[Dataset excerpts]
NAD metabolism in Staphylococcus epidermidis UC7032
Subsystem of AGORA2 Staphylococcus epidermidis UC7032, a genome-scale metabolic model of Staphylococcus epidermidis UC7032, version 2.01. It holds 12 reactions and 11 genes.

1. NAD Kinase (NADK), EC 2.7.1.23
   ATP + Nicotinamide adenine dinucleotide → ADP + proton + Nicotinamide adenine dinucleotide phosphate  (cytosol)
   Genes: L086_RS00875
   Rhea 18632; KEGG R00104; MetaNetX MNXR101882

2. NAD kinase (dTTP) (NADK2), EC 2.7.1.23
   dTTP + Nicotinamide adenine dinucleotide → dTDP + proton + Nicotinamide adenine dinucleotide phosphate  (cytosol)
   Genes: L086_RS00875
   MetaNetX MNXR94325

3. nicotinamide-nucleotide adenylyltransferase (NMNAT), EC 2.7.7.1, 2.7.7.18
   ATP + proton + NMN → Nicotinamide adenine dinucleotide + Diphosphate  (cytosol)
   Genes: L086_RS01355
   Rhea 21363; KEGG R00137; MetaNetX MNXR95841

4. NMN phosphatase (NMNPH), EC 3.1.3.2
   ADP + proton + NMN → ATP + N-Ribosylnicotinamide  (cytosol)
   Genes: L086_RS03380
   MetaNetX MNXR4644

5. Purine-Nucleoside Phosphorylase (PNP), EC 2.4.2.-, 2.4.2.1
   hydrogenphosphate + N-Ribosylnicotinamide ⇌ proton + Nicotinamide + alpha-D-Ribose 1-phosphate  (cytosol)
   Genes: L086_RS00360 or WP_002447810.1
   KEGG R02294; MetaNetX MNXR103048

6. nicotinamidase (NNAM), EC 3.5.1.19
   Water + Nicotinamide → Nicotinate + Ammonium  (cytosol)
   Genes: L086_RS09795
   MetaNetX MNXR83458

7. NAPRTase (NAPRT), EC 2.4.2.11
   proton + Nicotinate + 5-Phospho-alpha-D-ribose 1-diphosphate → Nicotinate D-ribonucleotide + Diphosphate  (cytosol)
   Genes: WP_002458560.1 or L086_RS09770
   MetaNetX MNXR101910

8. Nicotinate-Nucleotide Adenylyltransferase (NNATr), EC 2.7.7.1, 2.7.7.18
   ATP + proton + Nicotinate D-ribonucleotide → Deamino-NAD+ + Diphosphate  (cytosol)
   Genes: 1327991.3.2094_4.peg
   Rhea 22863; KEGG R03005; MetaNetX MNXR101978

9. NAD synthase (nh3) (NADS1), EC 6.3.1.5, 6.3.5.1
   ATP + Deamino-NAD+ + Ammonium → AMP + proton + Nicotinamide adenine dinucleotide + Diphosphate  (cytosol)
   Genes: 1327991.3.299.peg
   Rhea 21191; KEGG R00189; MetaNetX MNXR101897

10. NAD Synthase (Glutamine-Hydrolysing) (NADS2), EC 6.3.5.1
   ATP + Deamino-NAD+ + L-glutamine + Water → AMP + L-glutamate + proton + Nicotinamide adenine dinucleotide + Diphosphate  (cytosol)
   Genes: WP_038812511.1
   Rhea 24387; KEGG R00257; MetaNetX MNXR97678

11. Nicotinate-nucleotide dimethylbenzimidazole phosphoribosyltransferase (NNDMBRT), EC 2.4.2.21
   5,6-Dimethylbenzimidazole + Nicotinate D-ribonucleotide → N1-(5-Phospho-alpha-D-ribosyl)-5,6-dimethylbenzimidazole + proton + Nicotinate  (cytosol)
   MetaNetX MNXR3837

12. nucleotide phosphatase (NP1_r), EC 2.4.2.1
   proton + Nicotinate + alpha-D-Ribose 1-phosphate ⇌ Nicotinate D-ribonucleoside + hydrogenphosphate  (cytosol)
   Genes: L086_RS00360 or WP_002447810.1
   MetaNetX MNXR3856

→ About this exercise: Output, exactly and with nothing else, the lines from the line containing "ATP + Deamino-NAD+ + Ammonium" to the end of the entries.

→ Reply:
   ATP + Deamino-NAD+ + Ammonium → AMP + proton + Nicotinamide adenine dinucleotide + Diphosphate  (cytosol)
   Genes: 1327991.3.299.peg
   Rhea 21191; KEGG R00189; MetaNetX MNXR101897

10. NAD Synthase (Glutamine-Hydrolysing) (NADS2), EC 6.3.5.1
   ATP + Deamino-NAD+ + L-glutamine + Water → AMP + L-glutamate + proton + Nicotinamide adenine dinucleotide + Diphosphate  (cytosol)
   Genes: WP_038812511.1
   Rhea 24387; KEGG R00257; MetaNetX MNXR97678

11. Nicotinate-nucleotide dimethylbenzimidazole phosphoribosyltransferase (NNDMBRT), EC 2.4.2.21
   5,6-Dimethylbenzimidazole + Nicotinate D-ribonucleotide → N1-(5-Phospho-alpha-D-ribosyl)-5,6-dimethylbenzimidazole + proton + Nicotinate  (cytosol)
   MetaNetX MNXR3837

12. nucleotide phosphatase (NP1_r), EC 2.4.2.1
   proton + Nicotinate + alpha-D-Ribose 1-phosphate ⇌ Nicotinate D-ribonucleoside + hydrogenphosphate  (cytosol)
   Genes: L086_RS00360 or WP_002447810.1
   MetaNetX MNXR3856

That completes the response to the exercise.